トップページ»

「嗜銀顆粒について」

火曜日, 5月 21st, 2013

KW:語彙解釈・嗜銀顆粒・しぎんかりゅう・銀親和細胞・argentaffin cell・タウ蛋白質・銀親和反応・argentaffin  reaction・カルチノイド・嗜銀反応・銀親和性

Q:嗜銀顆粒について

A:嗜銀顆粒(しぎんかりゅう)とする直接的な標記は検索できなかったが、嗜銀(細胞)腫=カルチノイド、嗜銀反応=銀親和性とする用語は確認できた。

銀親和細胞(argentaffin cell)については、「アンモニア性硝酸銀液やヘキサミン銀液などで処理した時に、銀塩を還元して、褐~黒色に染まる顆粒を持った細胞。この反応はセロトニンの存在と関係が深いと考えられている。胃腸の内分泌細胞(基底顆粒細胞)の多くは銀親和細胞である。

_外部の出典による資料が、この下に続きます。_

# brexanolone catabolic process

Organism: Rattus norvegicus
Source: Gene Ontology annotations
Aspect: biological process
Evidence codes: ISO sequence orthology; ISS sequence or structural similarity

The chemical reactions and pathways resulting in the breakdown of brexanolone.

Genes annotated directly (1):
- Hsd17b6 (hydroxysteroid (17-beta) dehydrogenase 6): involved in, ISS; ISO

Identifier: GO:0062175
Synonyms: allopregnanolone breakdown; allopregnanolone catabolic process; allopregnanolone catabolism; allopregnanolone degradation; allotetrahydroprogesterone breakdown; allotetrahydroprogesterone catabolic process
Parent terms: is a steroid catabolic process; is a ketone catabolic process; is a brexanolone metabolic process
Organism: Arabidopsis thaliana
Source: Gene Ontology annotations
Aspect: biological process
Evidence codes: IMP mutant phenotype

Genes annotated directly (1):
- AGL31 (AGAMOUS-like 31): acts upstream of or within, IMP PMID:12724541

GO term: negative regulation of vernalization response
Any process that stops, prevents or reduces the vernalization response, by which induction of flowering is normally caused by extended exposure to cold temperatures.
Identifier: GO:0010221
Synonyms: down regulation of vernalization response; down-regulation of vernalization response; downregulation of vernalization response
Parent terms: is a regulation of vernalization response; is a negative regulation of response to stimulus
Regulates: negatively regulates vernalization response
# GO0032147 activation of protein kinase activity

Organism: Homo sapiens
Source: miEAA, miRWalk GO mature

microRNAs (83):
hsa-let-7a-5p, hsa-let-7b-5p, hsa-miR-101-3p, hsa-miR-103a-3p, hsa-miR-106a-5p, hsa-miR-106b-5p, hsa-miR-107, hsa-miR-122-5p, hsa-miR-125a-5p, hsa-miR-126-3p, hsa-miR-128-3p, hsa-miR-130b-3p, hsa-miR-132-3p, hsa-miR-133a-3p, hsa-miR-134-5p, hsa-miR-140-3p, hsa-miR-140-5p, hsa-miR-141-3p, hsa-miR-145-5p, hsa-miR-146a-5p, hsa-miR-146b-3p, hsa-miR-146b-5p, hsa-miR-147a, hsa-miR-148b-3p, hsa-miR-150-5p,
hsa-miR-15a-5p, hsa-miR-15b-5p, hsa-miR-16-5p, hsa-miR-17-5p, hsa-miR-18a-5p, hsa-miR-192-5p, hsa-miR-193b-3p, hsa-miR-194-5p, hsa-miR-195-5p, hsa-miR-19a-3p, hsa-miR-19b-3p, hsa-miR-200b-3p, hsa-miR-200c-3p, hsa-miR-204-5p, hsa-miR-205-5p, hsa-miR-20a-5p, hsa-miR-20b-5p, hsa-miR-21-5p, hsa-miR-215-5p, hsa-miR-24-3p, hsa-miR-25-3p, hsa-miR-26a-5p, hsa-miR-26b-5p, hsa-miR-27a-3p, hsa-miR-29b-3p,
hsa-miR-29c-3p, hsa-miR-302b-3p, hsa-miR-302d-3p, hsa-miR-30c-5p, hsa-miR-320a-3p, hsa-miR-320c, hsa-miR-328-3p, hsa-miR-330-3p, hsa-miR-335-5p, hsa-miR-34a-5p, hsa-miR-34b-3p, hsa-miR-34b-5p, hsa-miR-361-5p, hsa-miR-372-3p, hsa-miR-373-3p, hsa-miR-375-3p, hsa-miR-378a-3p, hsa-miR-383-5p, hsa-miR-423-5p, hsa-miR-424-5p, hsa-miR-484, hsa-miR-503-5p, hsa-miR-504-5p, hsa-miR-520g-3p, hsa-miR-520h,
hsa-miR-590-5p, hsa-miR-615-3p, hsa-miR-769-3p, hsa-miR-9-5p, hsa-miR-92a-3p, hsa-miR-93-5p, hsa-miR-96-5p, hsa-miR-98-5p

銀親和反応(argentaffin  reaction)<銀還元反応、嗜銀反応>。アンモニア銀などの銀塩を還元して、銀粒子を析出させる反応を云う。Fontana-Masson染色がよく用いられる。小腸クロム親和細胞、セロトニンを含むカロチノイド、メラノサイトが陽性反応を示す。→好銀反応。

好銀(性)細胞(argyrophil cell):好銀反応陽性を示す細胞。主として各種アミン、ポリペプチド産生の内分泌細胞を指す。消化管好銀細胞、膵島A細胞、下垂体好銀細胞、甲状腺C細胞、副腎髄質細胞、カルチノイドなどが含まれる。乳癌などで、カルチノイドの形態を示さずに、好銀反応を示すものがあり、好銀性細胞癌と呼ばれる。

カルチノイド(carcinoid)

<好銀性細胞腫:argyrophil cell tumor>、<嗜銀[細胞]腫:argentaffinoma>、<銀親和性細胞腫>、<腸クロム親和性細胞腫:enterochromaffin tumor>、<類癌腫:carcinoid tumor>。腸クロム親和細胞より発生する腫瘍で、原始腸管である前腸(分化して肺・胃・近位十二指腸・肝・胆・膵となる)、中腸(遠位十二指腸・空腸・回腸・右結腸)、及び後腸(左結腸・直腸)、更にその他の臓器(胸腺・子宮膣部・乳腺・腎・皮膚など)に生じ、それぞれ発生部位により分類されている。それらの病床像・予後等には多少の違いはあるが、いずれも腫瘍組織は特有な増殖像(索状・島嶼状・ロゼット状など)を示し、腫瘍細胞は均一で、原形質内に銀親和性又は好銀性反応陽性の顆粒を有し、電顕により分泌顆粒であることが証明できる。しばしば肝・肺に移転する。

その他、嗜銀顆粒について、次の説明が見られた。

嗜銀顆粒とはタウ蛋白質の異常蓄積の一種で、アルツハイマー病や神経原線維変化型認知症にもしばしば出現する。しかし、それらの疾患がないにも拘わらず、嗜銀顆粒が大量に出現し、認知症を惹起する場合が知られている。

認知症の一つのタイプにグレイン病(Grain disease)と呼ばれるものがある。Grainは小さな粒子のことで、1980年代の終わりに銀を用いた脳組織の新染色法であるGallyas-Braak(ガリアス・ブラーク染色)が考案され、脳内に銀によって染色されるGrainが出現するタイプの認知症があることが確認された。
§高齢者の認知症の中でアルツハイマー型に次いで多いとする報告が見られる。
§Grainはリン酸化されたタウ蛋白質が主成分であることが知られている。
§物忘れ、見当識障害が見られる。精神的には頑固さ、怒りっぽさが目立ってくるとする報告が見られる。

また、嗜銀顆粒性認知症(grain disease:DG)

とは、中枢神経系に嗜銀顆粒(argentaffin granules:AG)と呼ばれる構造物が出現する認知症である。高齢者では頻度の高い疾患であるが、臨床診断の指標がなく病理学的検索からの発信が急務であるとする報告が見られる。

1)最新医学大辞典 第3版:医歯薬出版,2005
2)東京都健康長寿医療センター病理解剖コラボレーション(共同研究事業),2024.8.16.